## Exercise details
When you reach the line with "12. 3-deoxy-D-manno-octulosonic acid" in the data below, begin printing lines exactly, and stop once the line with "inner core oligosaccharide lipid A (E coli) +" has been printed.

## Data for the task
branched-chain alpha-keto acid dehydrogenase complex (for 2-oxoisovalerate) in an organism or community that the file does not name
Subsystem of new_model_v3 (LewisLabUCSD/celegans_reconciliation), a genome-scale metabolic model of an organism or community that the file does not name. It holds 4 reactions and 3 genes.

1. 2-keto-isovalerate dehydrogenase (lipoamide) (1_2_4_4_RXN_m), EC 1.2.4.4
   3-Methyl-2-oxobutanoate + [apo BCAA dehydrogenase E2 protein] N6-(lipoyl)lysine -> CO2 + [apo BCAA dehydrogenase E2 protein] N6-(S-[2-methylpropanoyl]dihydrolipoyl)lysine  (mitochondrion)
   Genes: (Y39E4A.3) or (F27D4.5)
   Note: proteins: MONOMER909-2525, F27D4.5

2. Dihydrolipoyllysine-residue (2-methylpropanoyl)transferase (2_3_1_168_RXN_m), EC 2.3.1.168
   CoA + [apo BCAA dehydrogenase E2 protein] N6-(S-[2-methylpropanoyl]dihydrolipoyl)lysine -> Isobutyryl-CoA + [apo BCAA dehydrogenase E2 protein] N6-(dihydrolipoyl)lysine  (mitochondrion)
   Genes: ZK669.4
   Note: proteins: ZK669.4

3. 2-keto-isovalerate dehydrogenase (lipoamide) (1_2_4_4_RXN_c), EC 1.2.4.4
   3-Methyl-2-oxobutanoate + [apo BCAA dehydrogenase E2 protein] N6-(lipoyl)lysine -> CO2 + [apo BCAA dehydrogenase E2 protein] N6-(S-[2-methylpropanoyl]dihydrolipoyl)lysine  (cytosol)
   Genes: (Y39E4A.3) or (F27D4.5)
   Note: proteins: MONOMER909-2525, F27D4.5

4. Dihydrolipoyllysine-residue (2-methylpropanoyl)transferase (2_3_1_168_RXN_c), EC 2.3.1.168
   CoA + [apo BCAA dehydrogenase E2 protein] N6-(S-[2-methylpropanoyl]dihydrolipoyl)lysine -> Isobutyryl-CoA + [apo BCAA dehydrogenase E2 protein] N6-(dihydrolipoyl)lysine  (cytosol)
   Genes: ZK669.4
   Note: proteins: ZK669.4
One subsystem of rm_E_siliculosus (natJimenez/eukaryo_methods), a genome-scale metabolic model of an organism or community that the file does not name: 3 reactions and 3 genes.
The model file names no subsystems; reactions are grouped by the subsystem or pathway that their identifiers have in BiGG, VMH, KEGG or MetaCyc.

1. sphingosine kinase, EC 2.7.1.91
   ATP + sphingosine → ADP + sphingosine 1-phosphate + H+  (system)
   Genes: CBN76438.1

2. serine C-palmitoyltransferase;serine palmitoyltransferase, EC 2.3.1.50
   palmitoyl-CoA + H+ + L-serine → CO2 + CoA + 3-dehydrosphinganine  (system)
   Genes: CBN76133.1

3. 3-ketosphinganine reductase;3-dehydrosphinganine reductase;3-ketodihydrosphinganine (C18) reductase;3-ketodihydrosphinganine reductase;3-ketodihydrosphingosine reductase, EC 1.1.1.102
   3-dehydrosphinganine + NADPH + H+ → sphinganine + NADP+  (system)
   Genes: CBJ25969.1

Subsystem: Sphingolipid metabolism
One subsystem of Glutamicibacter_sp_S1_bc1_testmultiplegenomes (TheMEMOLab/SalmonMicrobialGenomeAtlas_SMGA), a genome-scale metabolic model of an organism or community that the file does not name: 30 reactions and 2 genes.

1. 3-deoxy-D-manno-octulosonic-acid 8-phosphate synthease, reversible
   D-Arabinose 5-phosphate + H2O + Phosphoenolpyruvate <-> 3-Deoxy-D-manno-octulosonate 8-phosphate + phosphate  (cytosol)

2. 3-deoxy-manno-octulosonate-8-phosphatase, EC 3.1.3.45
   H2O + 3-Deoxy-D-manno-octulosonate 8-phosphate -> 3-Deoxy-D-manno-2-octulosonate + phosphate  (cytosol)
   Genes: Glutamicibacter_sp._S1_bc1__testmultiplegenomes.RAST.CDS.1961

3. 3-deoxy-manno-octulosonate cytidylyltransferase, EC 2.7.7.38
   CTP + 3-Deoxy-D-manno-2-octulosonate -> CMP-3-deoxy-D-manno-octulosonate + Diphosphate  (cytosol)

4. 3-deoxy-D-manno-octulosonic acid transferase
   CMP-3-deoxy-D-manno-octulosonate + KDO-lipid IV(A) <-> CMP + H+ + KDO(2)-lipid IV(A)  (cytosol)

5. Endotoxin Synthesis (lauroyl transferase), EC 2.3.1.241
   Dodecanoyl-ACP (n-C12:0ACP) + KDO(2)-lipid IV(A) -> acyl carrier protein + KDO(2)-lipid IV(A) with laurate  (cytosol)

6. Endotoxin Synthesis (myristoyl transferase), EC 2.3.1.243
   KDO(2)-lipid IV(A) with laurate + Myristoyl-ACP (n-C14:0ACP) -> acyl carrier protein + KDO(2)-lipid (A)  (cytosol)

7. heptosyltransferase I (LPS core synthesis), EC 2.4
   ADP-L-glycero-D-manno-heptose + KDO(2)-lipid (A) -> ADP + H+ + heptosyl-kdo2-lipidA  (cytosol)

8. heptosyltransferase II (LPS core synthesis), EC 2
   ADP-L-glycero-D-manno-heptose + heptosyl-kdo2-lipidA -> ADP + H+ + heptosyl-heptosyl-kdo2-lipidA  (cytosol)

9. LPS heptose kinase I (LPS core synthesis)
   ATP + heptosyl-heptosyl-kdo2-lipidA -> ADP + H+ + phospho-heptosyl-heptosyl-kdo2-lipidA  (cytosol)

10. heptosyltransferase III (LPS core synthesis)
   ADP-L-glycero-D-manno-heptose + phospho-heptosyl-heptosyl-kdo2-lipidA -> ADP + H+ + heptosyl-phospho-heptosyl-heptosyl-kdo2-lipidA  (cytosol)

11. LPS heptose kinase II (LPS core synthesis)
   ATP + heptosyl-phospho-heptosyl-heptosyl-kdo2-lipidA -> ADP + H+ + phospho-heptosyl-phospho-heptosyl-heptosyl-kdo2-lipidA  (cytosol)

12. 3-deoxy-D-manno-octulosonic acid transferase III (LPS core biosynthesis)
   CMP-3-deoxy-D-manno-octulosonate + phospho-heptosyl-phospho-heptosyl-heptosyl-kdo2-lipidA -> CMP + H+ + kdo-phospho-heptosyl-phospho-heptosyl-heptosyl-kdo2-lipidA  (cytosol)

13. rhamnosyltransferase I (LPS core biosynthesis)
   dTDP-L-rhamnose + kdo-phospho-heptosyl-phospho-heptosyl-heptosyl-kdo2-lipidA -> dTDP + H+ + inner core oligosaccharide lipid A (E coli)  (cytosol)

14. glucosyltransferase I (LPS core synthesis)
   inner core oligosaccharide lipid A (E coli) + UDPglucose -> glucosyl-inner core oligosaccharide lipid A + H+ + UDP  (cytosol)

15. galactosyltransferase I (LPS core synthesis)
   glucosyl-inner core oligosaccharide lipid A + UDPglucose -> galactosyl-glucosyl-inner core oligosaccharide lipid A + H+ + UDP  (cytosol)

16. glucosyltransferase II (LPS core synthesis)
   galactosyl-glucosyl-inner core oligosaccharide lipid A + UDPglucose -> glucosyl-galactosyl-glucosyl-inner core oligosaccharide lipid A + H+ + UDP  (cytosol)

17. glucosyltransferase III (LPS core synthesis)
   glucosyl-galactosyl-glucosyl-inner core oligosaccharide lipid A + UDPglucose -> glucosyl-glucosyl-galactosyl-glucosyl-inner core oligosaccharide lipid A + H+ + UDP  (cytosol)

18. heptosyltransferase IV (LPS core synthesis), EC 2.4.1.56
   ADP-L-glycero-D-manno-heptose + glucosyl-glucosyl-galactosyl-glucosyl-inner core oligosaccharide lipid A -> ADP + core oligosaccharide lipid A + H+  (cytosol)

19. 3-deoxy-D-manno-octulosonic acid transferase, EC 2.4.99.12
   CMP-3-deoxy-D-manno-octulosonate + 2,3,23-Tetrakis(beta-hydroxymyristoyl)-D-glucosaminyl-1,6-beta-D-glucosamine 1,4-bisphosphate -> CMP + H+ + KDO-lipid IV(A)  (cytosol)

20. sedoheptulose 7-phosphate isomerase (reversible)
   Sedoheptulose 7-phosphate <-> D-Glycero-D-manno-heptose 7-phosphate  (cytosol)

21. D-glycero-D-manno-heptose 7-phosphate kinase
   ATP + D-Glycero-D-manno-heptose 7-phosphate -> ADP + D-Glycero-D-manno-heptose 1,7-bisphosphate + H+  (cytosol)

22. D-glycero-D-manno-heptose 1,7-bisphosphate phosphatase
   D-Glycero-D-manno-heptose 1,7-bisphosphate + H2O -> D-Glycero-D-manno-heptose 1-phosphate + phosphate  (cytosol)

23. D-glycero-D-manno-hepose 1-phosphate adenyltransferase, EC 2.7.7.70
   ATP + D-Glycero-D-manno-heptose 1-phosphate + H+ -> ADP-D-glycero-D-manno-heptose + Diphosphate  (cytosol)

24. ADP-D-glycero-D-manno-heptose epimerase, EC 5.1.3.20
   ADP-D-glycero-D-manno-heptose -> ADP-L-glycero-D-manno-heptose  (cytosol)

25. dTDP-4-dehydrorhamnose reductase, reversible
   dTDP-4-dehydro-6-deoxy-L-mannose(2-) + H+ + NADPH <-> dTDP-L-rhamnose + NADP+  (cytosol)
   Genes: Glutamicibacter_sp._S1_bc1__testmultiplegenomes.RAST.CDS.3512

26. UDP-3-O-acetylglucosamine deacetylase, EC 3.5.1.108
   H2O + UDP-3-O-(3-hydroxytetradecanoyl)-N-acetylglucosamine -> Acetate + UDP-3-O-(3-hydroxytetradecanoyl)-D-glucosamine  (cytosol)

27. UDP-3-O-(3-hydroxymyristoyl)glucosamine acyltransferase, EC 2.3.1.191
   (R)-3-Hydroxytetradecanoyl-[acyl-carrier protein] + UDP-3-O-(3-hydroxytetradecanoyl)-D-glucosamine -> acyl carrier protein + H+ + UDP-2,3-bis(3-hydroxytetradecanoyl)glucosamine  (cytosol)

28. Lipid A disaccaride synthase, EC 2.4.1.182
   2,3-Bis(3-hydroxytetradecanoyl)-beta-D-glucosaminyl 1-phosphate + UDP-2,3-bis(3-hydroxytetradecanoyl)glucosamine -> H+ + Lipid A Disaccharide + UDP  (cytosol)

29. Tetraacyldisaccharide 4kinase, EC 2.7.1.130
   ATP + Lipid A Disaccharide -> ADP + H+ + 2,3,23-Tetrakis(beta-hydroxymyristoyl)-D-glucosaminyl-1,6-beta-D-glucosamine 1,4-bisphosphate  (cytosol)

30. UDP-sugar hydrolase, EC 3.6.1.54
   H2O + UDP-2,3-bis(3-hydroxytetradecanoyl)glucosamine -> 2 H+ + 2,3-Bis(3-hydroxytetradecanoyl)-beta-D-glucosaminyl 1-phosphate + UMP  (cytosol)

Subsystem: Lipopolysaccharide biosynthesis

---

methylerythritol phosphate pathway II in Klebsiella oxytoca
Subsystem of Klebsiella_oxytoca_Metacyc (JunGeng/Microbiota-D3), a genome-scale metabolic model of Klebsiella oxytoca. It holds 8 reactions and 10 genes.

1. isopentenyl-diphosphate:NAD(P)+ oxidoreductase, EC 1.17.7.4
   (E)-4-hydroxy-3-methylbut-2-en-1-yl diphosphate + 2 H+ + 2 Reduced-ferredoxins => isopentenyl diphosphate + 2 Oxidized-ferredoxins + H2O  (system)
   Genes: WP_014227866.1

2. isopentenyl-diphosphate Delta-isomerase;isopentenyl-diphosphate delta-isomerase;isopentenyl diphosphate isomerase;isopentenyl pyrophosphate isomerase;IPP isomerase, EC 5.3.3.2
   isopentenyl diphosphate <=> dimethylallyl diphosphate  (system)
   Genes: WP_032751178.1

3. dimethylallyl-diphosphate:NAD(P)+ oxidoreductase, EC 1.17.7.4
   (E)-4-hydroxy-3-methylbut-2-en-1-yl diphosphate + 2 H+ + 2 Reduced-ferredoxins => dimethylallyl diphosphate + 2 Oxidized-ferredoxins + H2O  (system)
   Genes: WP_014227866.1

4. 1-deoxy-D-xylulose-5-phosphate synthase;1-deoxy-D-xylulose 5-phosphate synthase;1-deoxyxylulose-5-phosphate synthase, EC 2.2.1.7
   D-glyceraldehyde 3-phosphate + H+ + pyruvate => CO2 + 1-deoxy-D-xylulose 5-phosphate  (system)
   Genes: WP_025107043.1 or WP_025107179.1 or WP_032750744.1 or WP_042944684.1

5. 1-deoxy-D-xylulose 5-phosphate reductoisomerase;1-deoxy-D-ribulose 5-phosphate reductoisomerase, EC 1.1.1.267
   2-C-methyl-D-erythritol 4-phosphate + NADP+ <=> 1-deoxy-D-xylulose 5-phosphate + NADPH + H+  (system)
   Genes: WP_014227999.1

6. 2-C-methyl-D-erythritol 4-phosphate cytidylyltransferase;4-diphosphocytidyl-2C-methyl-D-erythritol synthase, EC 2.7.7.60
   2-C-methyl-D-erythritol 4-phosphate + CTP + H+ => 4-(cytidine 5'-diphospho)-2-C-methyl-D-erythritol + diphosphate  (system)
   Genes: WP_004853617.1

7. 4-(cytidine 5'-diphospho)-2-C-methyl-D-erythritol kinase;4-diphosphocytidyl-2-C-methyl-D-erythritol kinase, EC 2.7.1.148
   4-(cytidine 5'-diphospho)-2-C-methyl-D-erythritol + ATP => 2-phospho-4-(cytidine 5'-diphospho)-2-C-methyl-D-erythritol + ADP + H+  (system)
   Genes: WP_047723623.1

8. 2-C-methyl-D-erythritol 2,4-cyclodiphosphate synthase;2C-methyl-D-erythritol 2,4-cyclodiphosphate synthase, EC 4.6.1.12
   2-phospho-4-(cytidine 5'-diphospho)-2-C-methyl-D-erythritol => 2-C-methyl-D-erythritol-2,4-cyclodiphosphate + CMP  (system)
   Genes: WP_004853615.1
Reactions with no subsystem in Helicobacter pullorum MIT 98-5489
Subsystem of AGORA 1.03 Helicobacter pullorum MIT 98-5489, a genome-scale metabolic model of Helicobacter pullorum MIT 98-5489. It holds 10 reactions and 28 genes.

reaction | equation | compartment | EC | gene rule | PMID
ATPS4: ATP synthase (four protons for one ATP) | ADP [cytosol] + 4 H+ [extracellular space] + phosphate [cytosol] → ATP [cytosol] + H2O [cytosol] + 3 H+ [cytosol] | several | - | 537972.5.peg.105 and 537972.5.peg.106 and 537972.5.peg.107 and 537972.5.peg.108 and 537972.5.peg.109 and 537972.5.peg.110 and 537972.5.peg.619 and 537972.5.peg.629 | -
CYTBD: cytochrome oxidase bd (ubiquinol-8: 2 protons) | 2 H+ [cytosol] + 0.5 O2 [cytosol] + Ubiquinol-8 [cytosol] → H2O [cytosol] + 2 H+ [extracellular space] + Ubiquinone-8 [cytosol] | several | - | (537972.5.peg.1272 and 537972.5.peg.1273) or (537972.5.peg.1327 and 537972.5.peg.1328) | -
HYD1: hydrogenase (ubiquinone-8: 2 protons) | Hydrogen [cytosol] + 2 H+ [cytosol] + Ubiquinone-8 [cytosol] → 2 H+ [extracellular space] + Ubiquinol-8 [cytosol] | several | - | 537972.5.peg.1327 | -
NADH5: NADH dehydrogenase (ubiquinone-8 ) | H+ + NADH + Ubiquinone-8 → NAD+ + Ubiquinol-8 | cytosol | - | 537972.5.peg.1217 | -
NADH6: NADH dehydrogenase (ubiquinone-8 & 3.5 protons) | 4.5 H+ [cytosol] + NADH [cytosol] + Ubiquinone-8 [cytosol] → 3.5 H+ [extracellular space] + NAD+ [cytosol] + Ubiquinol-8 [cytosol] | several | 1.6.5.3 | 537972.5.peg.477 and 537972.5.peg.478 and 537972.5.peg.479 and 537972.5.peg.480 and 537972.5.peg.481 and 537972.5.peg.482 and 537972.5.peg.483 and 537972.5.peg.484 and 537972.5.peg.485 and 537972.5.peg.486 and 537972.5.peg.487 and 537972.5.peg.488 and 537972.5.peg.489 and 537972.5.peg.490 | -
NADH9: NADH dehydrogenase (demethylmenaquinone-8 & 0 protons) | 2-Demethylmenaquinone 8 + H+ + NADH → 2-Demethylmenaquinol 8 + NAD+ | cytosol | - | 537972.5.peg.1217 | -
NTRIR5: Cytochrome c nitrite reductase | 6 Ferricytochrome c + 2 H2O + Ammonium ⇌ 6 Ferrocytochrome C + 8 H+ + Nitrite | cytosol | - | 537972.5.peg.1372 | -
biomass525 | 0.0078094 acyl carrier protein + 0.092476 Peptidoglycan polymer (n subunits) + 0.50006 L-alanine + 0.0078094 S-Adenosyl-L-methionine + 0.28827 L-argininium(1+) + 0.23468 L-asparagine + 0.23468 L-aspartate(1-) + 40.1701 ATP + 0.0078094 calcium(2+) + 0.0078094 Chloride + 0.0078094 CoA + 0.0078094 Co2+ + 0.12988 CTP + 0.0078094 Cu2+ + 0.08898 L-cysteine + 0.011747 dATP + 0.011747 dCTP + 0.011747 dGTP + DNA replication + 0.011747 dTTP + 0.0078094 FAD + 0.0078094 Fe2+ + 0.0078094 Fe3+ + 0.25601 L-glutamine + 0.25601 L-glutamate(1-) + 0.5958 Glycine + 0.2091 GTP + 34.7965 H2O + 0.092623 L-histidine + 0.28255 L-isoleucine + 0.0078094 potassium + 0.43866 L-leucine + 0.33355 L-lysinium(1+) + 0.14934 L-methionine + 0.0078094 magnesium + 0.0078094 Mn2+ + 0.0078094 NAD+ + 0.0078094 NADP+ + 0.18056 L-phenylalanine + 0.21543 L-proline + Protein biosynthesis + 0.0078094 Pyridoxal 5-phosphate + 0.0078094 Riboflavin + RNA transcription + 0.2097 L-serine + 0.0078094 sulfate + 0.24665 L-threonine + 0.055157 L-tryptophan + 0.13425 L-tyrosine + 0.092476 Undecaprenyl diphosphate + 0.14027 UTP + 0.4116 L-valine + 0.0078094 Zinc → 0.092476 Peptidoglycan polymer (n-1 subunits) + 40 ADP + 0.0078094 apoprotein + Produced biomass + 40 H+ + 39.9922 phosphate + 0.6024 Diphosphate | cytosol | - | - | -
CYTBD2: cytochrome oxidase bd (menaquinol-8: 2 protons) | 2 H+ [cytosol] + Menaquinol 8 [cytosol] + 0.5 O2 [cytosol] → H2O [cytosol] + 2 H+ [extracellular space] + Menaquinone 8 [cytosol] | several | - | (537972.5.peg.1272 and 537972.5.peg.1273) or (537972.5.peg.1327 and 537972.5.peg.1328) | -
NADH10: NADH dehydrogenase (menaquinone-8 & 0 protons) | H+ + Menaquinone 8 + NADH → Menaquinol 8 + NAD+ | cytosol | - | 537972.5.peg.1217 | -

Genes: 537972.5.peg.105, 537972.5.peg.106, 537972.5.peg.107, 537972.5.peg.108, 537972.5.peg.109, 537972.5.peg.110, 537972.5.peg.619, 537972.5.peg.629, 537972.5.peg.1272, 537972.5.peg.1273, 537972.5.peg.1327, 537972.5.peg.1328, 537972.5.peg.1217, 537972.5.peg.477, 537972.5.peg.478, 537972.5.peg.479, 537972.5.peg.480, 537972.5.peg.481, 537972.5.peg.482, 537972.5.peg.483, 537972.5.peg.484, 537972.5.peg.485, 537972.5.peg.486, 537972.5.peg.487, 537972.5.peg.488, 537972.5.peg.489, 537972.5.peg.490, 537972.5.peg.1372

## Written response
12. 3-deoxy-D-manno-octulosonic acid transferase III (LPS core biosynthesis)
   CMP-3-deoxy-D-manno-octulosonate + phospho-heptosyl-phospho-heptosyl-heptosyl-kdo2-lipidA -> CMP + H+ + kdo-phospho-heptosyl-phospho-heptosyl-heptosyl-kdo2-lipidA  (cytosol)

13. rhamnosyltransferase I (LPS core biosynthesis)
   dTDP-L-rhamnose + kdo-phospho-heptosyl-phospho-heptosyl-heptosyl-kdo2-lipidA -> dTDP + H+ + inner core oligosaccharide lipid A (E coli)  (cytosol)

14. glucosyltransferase I (LPS core synthesis)
   inner core oligosaccharide lipid A (E coli) + UDPglucose -> glucosyl-inner core oligosaccharide lipid A + H+ + UDP  (cytosol)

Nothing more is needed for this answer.